沖縄に根付く相互扶助「模合(もあい)」について調べてみた

沖縄に根付く相互扶助「模合(もあい)」について調べてみた

年明け早々に風邪をひいて絶不調スタートの2017ですが、今週からようやくスイッチがはいりました。朝はちゃんと7時には起きて、家を出るまでの時間は自分の興味・関心を深掘りするためにだけ使うことにしました。

さて、以前から気になってるものに沖縄の「模合」があります。


模合とは、沖縄県や鹿児島県奄美群島において、複数の個人や法人がグループを組織して一定額の金銭を払い込み、定期的に1人ずつ順番に金銭の給付を受け取る金融の一形態である。本土における頼母子講・無尽講に相当する相互扶助システムである。

引用:https://ja.wikipedia.org/wiki/模合

もっと具体的な話でいうとこんな感じ。

模合(もあい)とは、毎月、決まったメンバーで一定の金額を1人ずつ集めて、そのお金を毎月、順番にメンバーの誰か1人がもらうという仕組みです。
たとえば5人で模合をするとして、毎月、1人1万円という設定をしたら、最初の月に集まった5万円を5人のうちの1人だけがもらって、その翌月の5万円は、まだもらっていない4人のうちの誰かがもらいます。
それを順番に繰り返して、5人全員がもらい終わったら、また1番最初にもらった人が5万円をもらっていくことをずっと繰り返していくのです。

引用:http://hirox2.com/okinawa/6399


要は、信頼のおける仲間うちで、金利なしの定期預金をしようという感じでしょうか。払った分は、必ず自分に戻ってきます。というか、ほとんどの場合は「プラスマイナスゼロ」だそうです。

現代では、わりと多くの場合で親しい仲間が集まる「飲み会」の口実になっているだけ、という事実もあるようで、むしろ出費が増える仕組みなんじゃないかと思ったり(笑)

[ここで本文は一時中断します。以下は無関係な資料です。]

[Further reactions]
- Hexadecanoic acid => Palmitoyl-CoA. ATP + Hexadecanoic acid + CoA <=> AMP + Palmitoyl-CoA + Diphosphate (R01280, EC 6.2.1.3). Catalysed by long-chain-fatty-acid---CoA ligase: 111592261, Acsl (111596998); long-chain-fatty-acid---CoA ligase: 111600415, bgm (111600427).
- Hexadecanoyl-[acp] => Hexadecanoic acid. Hexadecanoyl-[acp] + H2O <=> Acyl-carrier protein + Hexadecanoic acid (R01706, EC 2.3.1.85). Catalysed by fatty acid synthase, animal type: FASN3, FASN2, FASN1.
- Hexadecanoyl-[acp] => 3-Oxostearoyl-[acp]. Hexadecanoyl-[acp] + Malonyl-[acyl-carrier protein] <=> 3-Oxostearoyl-[acp] + Acyl-carrier protein + CO2 (R07762, EC 2.3.1.179, 2.3.1.199). Catalysed by 3-oxoacyl-[acyl-carrier-protein] synthase II: 111594423; elongation of very long chain fatty acids protein 6: Baldspot (111592445).
- Palmitoyl-CoA => Hexadecanoic acid. Palmitoyl-CoA + H2O <=> CoA + Hexadecanoic acid (R01274, EC 3.1.2.22). Catalysed by palmitoyl-protein thioesterase: 111592586, Ppt1 (111603145), 115482925.
- Palmitoyl-CoA => 3-Oxostearoyl-CoA. Malonyl-CoA + Palmitoyl-CoA <=> 3-Oxostearoyl-CoA + CoA + CO2 (R07758, EC 2.3.1.199). Catalysed by elongation of very long chain fatty acids protein 6: Baldspot.
- 3-Oxostearoyl-CoA => 3-Hydroxyoctadecanoyl-CoA. 3-Oxostearoyl-CoA + NADPH + H+ <=> 3-Hydroxyoctadecanoyl-CoA + NADP+ (R07759, EC 1.1.1.330). Catalysed by 17beta-estradiol 17-dehydrogenase / very-long-chain 3-oxoacyl-CoA reductase: spidey (111598159).
- 3-Hydroxyoctadecanoyl-CoA => (2E)-Octadecenoyl-CoA. 3-Hydroxyoctadecanoyl-CoA <=> (2E)-Octadecenoyl-CoA + H2O (R07760, EC 4.2.1.134). Catalysed by very-long-chain (3R)-3-hydroxyacyl-CoA dehydratase: Hacd2 (111594788), Hacd1 (111595409).
- (2E)-Octadecenoyl-CoA => Stearoyl-CoA. (2E)-Octadecenoyl-CoA + NADPH + H+ <=> Stearoyl-CoA + NADP+ (R07761, EC 1.3.1.93). Catalysed by very-long-chain enoyl-CoA reductase: Sc2 (111596861).
- Links Stearoyl-CoA and Oleoyl-CoA. Stearoyl-CoA + 2 Ferrocytochrome b5 + Oxygen + 2 H+ <=> Oleoyl-CoA + 2 Ferricytochrome b5 + 2 H2O (R02222, EC 1.14.19.1). Catalysed by stearoyl-CoA desaturase (Delta-9 desaturase): 111598335, 111598336, 111603236, 111603237, 111603260, 111603261.
- L-Palmitoylcarnitine => Palmitoyl-CoA. Palmitoyl-CoA + L-Carnitine <=> CoA + L-Palmitoylcarnitine (R01923, EC 2.3.1.21). Catalysed by carnitine O-palmitoyltransferase 1, liver isoform: whd (111599356); carnitine O-palmitoyltransferase 2: CPT2 (111597483).
- Malonate => Malonyl-CoA. ATP + Malonate + CoA <=> AMP + Diphosphate + Malonyl-CoA (R12300, EC 6.2.1.76, 6.2.1.-). Catalysed by malonyl-CoA/methylmalonyl-CoA synthetase: Acsf3 (111602856).

[Other genes on the map]
- 111594029: elongation of very long chain fatty acids protein 1 [K10247; EC 2.3.1.199]
- 111592737: elongation of very long chain fatty acids protein 4-like [K10249; EC 2.3.1.199]
- 111605434: elongation of very long chain fatty acids protein 7 [K10250; EC 2.3.1.199]
- sit (111605454): elongation of very long chain fatty acids protein 7 [K10250; EC 2.3.1.199]
- 111605475: elongation of very long chain fatty acids protein AAEL008004 isoform X1 [K10250; EC 2.3.1.199]
- Elovl7 (111605491): elongation of very long chain fatty acids protein AAEL008004 isoform X1 [K10250; EC 2.3.1.199]
- 111605494: elongation of very long chain fatty acids protein AAEL008004 [K10250; EC 2.3.1.199]
- 111601619: estradiol 17-beta-dehydrogenase 8 [K13370; EC 1.1.1.62, 1.1.1.239]
Thiamine metabolism in Gardnerella vaginalis JCP7672
Subsystem of 1261060.4 (emmamglass/bacterialvaginosis_interactions), a genome-scale metabolic model of Gardnerella vaginalis JCP7672. It holds 8 reactions and 7 genes.
The model file names no subsystems; reactions are grouped by the subsystem or pathway that their identifiers have in BiGG, VMH, KEGG or MetaCyc.

1. Thiamin Hydrolase (rxn32104_c), EC 3.5.99.2
   Toxopyrimidine + 4-Methyl-5--2-hydroxyethyl-thiazole -> H2O + Thiamin  (cytosol)
   Genes: gvh:HMPREF9231_0569

2. Thiamine Pyrophosphokinase (rxn32226_c), EC 2.7.6.2
   Thiamin + ATP <-> TPP + AMP + H+  (cytosol)
   Genes: gvg:HMPREF0421_21167

3. Thiamin Diphosphate Phosphohydrolase (rxn31790_c), EC 3.6.1.15
   H2O + TPP <-> Phosphate + H+ + Thiamine phosphate  (cytosol)
   Genes: psuu:Psuf_007680

4. Rxnqt-4191.D (rxn33098_c), EC 3.1.3.-, 3.1.3.100, 3.1.3.2
   Thiamine phosphate + H2O -> Phosphate + H+ + Thiamin  (cytosol)
   Genes: psuu:Psuf_007680

5. Hydroxyethylthiazole Kinase (rxn31983_c), EC 2.7.1.50
   ATP + 4-Methyl-5--2-hydroxyethyl-thiazole <-> 4-Methyl-5--2-phosphoethyl-thiazole + ADP + H+  (cytosol)
   Genes: gvg:HMPREF0421_20554 or gvh:HMPREF9231_0090

6. glycine oxidase (rxn07295_c), EC 1.4.3.19
   Glycine -> Iminoglycine + 2 H+  (cytosol)
   Genes: gva:HMPREF0424_1286

7. Hydroxymethylpyrimidine Kinase (Phosphorylating) (rxn28046_c), EC 2.7.1.49
   ATP + Toxopyrimidine <-> ADP + H+ + 4-Amino-5-phosphomethyl-2-methylpyrimidine  (cytosol)
   Genes: gvg:HMPREF0421_20209

8. Hydroxymethylpyrimidine Phosphokinase (rxn28109_c), EC 2.7.4.7
   4-Amino-5-phosphomethyl-2-methylpyrimidine + ATP <-> 4-Amino-2-methyl-5-diphosphomethylpyrimidine + ADP  (cytosol)
   Genes: gvg:HMPREF0421_20209

Genes: gvg:HMPREF0421_21167, gvh:HMPREF9231_0569, gvg:HMPREF0421_20554, gvh:HMPREF9231_0090, gva:HMPREF0424_1286, gvg:HMPREF0421_20209, psuu:Psuf_007680
One subsystem of SRR9275175.asm1 (Gibbons-Lab/2021_microbiome_course_data), a genome-scale metabolic model of an organism or community that the file does not name: 103 reactions and 15 genes.
The model file names no subsystems; reactions are grouped by the subsystem or pathway that their identifiers have in BiGG, VMH, KEGG or MetaCyc.

- 2-Acyl-sn-glycero-3-phosphoethanolamine (n-C14:0) + ATP + Tetradecanoate (n-C14:0) → AMP + Phosphatidylethanolamine (ditetradecanoyl, n-C14:0) + Diphosphate in the cytosol. 2-acyl-glycerophospho-ethanolamine acyltransferase (n-C14:0), encoded by k141_125_16 or k141_88_169. MetaNetX MNXR94758.
- 2-Acyl-sn-glycero-3-phosphoethanolamine (n-C16:0) + ATP + Hexadecanoate (n-C16:0) → AMP + Phosphatidylethanolamine (dihexadecanoyl, n-C16:0) + Diphosphate in the cytosol. 2-acyl-glycerophospho-ethanolamine acyltransferase (n-C16:0) (EC 2.3.1.40), encoded by k141_125_16 or k141_88_169. MetaNetX MNXR94760.
- 2-Acyl-sn-glycero-3-phosphoethanolamine (n-C18:0) + ATP + Octadecanoate (n-C18:0) → AMP + Phosphatidylethanolamine (dioctadecanoyl, n-C18:0) + Diphosphate in the cytosol. 2-acyl-glycerophospho-ethanolamine acyltransferase (n-C18:0) (EC 2.3.1.40), encoded by k141_125_16 or k141_88_169. MetaNetX MNXR94762.
- 2-Acyl-sn-glycero-3-phosphoethanolamine (n-C18:1) + ATP + Octadecenoate (n-C18:1) → AMP + Phosphatidylethanolamine (dioctadec-11-enoyl, n-C18:1) + Diphosphate in the cytosol. 2-acyl-glycerophospho-ethanolamine acyltransferase (n-C18:1), encoded by k141_125_16 or k141_88_169. MetaNetX MNXR94763.
- 2-Acyl-sn-glycero-3-phosphoglycerol (n-C18:1) + ATP + Octadecenoate (n-C18:1) → AMP + Phosphatidylglycerol (dioctadec-11-enoyl, n-C18:1) + Diphosphate in the cytosol. 2-acyl-glycerophospho-glycerol acyltransferase (n-C18:1), encoded by k141_125_16 or k141_88_169. MetaNetX MNXR94777.
- Dodecanoyl-ACP (n-C12:0ACP) + H+ + Phosphate → Acyl carrier protein + Dodecanoly-phosphate (n-C12:0) in the cytosol. Acyl-(acyl carrier protein):phosphate acyltransferase (C12:0), encoded by k141_99_105. MetaNetX MNXR95395.
- Dodecanoly-phosphate (n-C12:0) + H2O → Dodecanoate (n-C12:0) + 2 H+ + Phosphate in the cytosol. Acylphosphatase (C12:0), no gene assigned. MetaNetX MNXR95876.
- 2-Acyl-sn-glycero-3-phosphoethanolamine (n-C12:0) + ATP + Dodecanoate (n-C12:0) → AMP + Phosphatidylethanolamine (didodecanoyl, n-C12:0) + Diphosphate in the cytosol. 2-acyl-glycerophospho-ethanolamine acyltransferase (n-C12:0), encoded by k141_125_16 or k141_88_169. MetaNetX MNXR94757.
- 2-Acyl-sn-glycero-3-phosphoglycerol (n-C12:0) + ATP + Dodecanoate (n-C12:0) → AMP + Phosphatidylglycerol (didodecanoyl, n-C12:0) + Diphosphate in the cytosol. 2-acyl-glycerophospho-glycerol acyltransferase (n-C12:0), encoded by k141_125_16 or k141_88_169. MetaNetX MNXR94771.
- H+ + Phosphate + Cis-tetradec-7-enoyl-[acyl-carrier protein] (n-C14:1) → Acyl carrier protein + Tetradecanoyl-phosphate (n-C14:1) in the cytosol. Acyl-(acyl carrier protein):phosphate acyltransferase (C14:1), encoded by k141_99_105. MetaNetX MNXR95397.
- H2O + Tetradecanoyl-phosphate (n-C14:1) → 2 H+ + Phosphate + Tetradecenoate (n-C14:1) in the cytosol. Acylphosphatase (C14:1), no gene assigned. MetaNetX MNXR95878.
- 2-Acyl-sn-glycero-3-phosphoethanolamine (n-C14:1) + ATP + Tetradecenoate (n-C14:1) → AMP + Phosphatidylethanolamine (ditetradec-7-enoyl, n-C14:1) + Diphosphate in the cytosol. 2-acyl-glycerophospho-ethanolamine acyltransferase (n-C14:1), encoded by k141_125_16 or k141_88_169. MetaNetX MNXR94759.
- 2-Acyl-sn-glycero-3-phosphoglycerol (n-C14:1) + ATP + Tetradecenoate (n-C14:1) → AMP + Phosphatidylglycerol (ditetradec-7-enoyl, n-C14:1) + Diphosphate in the cytosol. 2-acyl-glycerophospho-glycerol acyltransferase (n-C14:1), encoded by k141_125_16 or k141_88_169. MetaNetX MNXR94773.
- H+ + Cis-hexadec-9-enoyl-[acyl-carrier protein] (n-C16:1) + Phosphate → Acyl carrier protein + Hexadecanoyl-phosphate (n-C16:1) in the cytosol. Acyl-(acyl carrier protein):phosphate acyltransferase (C16:1), encoded by k141_99_105. MetaNetX MNXR95399.
- H2O + Hexadecanoyl-phosphate (n-C16:1) → 2 H+ + Hexadecenoate (n-C16:1) + Phosphate in the cytosol. Acylphosphatase (C16:1), no gene assigned. MetaNetX MNXR95880.
- 2-Acyl-sn-glycero-3-phosphoethanolamine (n-C16:1) + ATP + Hexadecenoate (n-C16:1) → AMP + Phosphatidylethanolamine (dihexadec-9enoyl, n-C16:1) + Diphosphate in the cytosol. 2-acyl-glycerophospho-ethanolamine acyltransferase (n-C16:1), encoded by k141_125_16 or k141_88_169. MetaNetX MNXR94761.
- 2-Acyl-sn-glycero-3-phosphoglycerol (n-C16:1) + ATP + Hexadecenoate (n-C16:1) → AMP + Phosphatidylglycerol (dihexadec-9-enoyl, n-C16:1) + Diphosphate in the cytosol. 2-acyl-glycerophospho-glycerol acyltransferase (n-C16:1), encoded by k141_125_16 or k141_88_169. MetaNetX MNXR94775.
- 1,2-Diacyl-sn-glycerol (didodecanoyl, n-C12:0) + ATP → ADP + H+ + 1,2-didodecanoyl-sn-glycerol 3-phosphate in the cytosol. Diacylglycerol kinase (n-C12:0), encoded by k141_159_54 or k141_88_155. MetaNetX MNXR97091.
- CTP + H+ + 1,2-didodecanoyl-sn-glycerol 3-phosphate → CDP-1,2-didodecanoylglycerol + Diphosphate in the cytosol. CDP-diacylglycerol synthetase (n-C12:0) (EC 2.7.7.41), encoded by k141_20_10. MetaNetX MNXR97154.
- CDP-1,2-didodecanoylglycerol + Glycerol 3-phosphate → CMP + H+ + Phosphatidylglycerophosphate (didodecanoyl, n-C12:0) in the cytosol. Phosphatidylglycerol synthase (n-C12:0) (EC 2.7.8.5), no gene assigned. MetaNetX MNXR102589.
- H2O + Phosphatidylglycerophosphate (didodecanoyl, n-C12:0) → Phosphatidylglycerol (didodecanoyl, n-C12:0) + Phosphate in the cytosol. Phosphatidylglycerol phosphate phosphatase (n-C14:0) (EC 3.1.3.27), encoded by k141_145_105. MetaNetX MNXR102560.
- CDP-1,2-didodecanoylglycerol + L-Serine → CMP + H+ + Phosphatidylserine (didodecanoyl, n-C12:0) in the cytosol. Phosphatidylserine syntase (n-C12:0) (EC 2.7.8.8), encoded by k141_20_74. MetaNetX MNXR103266.
- H+ + Phosphatidylserine (didodecanoyl, n-C12:0) → CO2 + Phosphatidylethanolamine (didodecanoyl, n-C12:0) in the cytosol. Phosphatidylserine decarboxylase (n-C12:0) (EC 4.1.1.65), encoded by k141_20_73. MetaNetX MNXR103229.
- 1,2-Diacyl-sn-glycerol (ditetradecanoyl, n-C14:0) + ATP → ADP + H+ + 1,2-ditetradecanoyl-sn-glycerol 3-phosphate in the cytosol. Diacylglycerol kinase (n-C14:0), encoded by k141_159_54 or k141_88_155. MetaNetX MNXR97092.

ここらへんまでの知識は、なんとなく頭の中にありました。「それってどういう意味で、相互扶助やねん」という部分が解せなかったので、ちょっと調べてみたわけです。

模合の歴史からたどるとこんな感じらしい。

古くは琉球王国の尚敬王の時代(1735年 - )、1733年の『球陽』でその記述が見られるが、これは備荒貯蓄のことであり、貧窮者救済の意味があったとされる。無尽講を意味する模合の発祥は詳しくはわかっていないが、18世紀以前から行われていたようであ。当時の模合は、貨幣ではなく農産物などの食料品などが模合の対象であった。変わり種としては「労働力の提供」というのもあった。

引用:https://ja.wikipedia.org/wiki/模合

というわけで、いまいち出生不明ですが、農産物や食料をシェアする仕組みだったというのは興味深い。

また、沖縄の社会に「模合」が普及した背景には、戦後に金融市場の整備が遅れ、沖縄の人はなかなか銀行から融資をうけられない時代があったことが大きいようで。「仲間内で出し合い、返済しあえば、金利もないし、いいじゃん!」という発想で広まったみたいです。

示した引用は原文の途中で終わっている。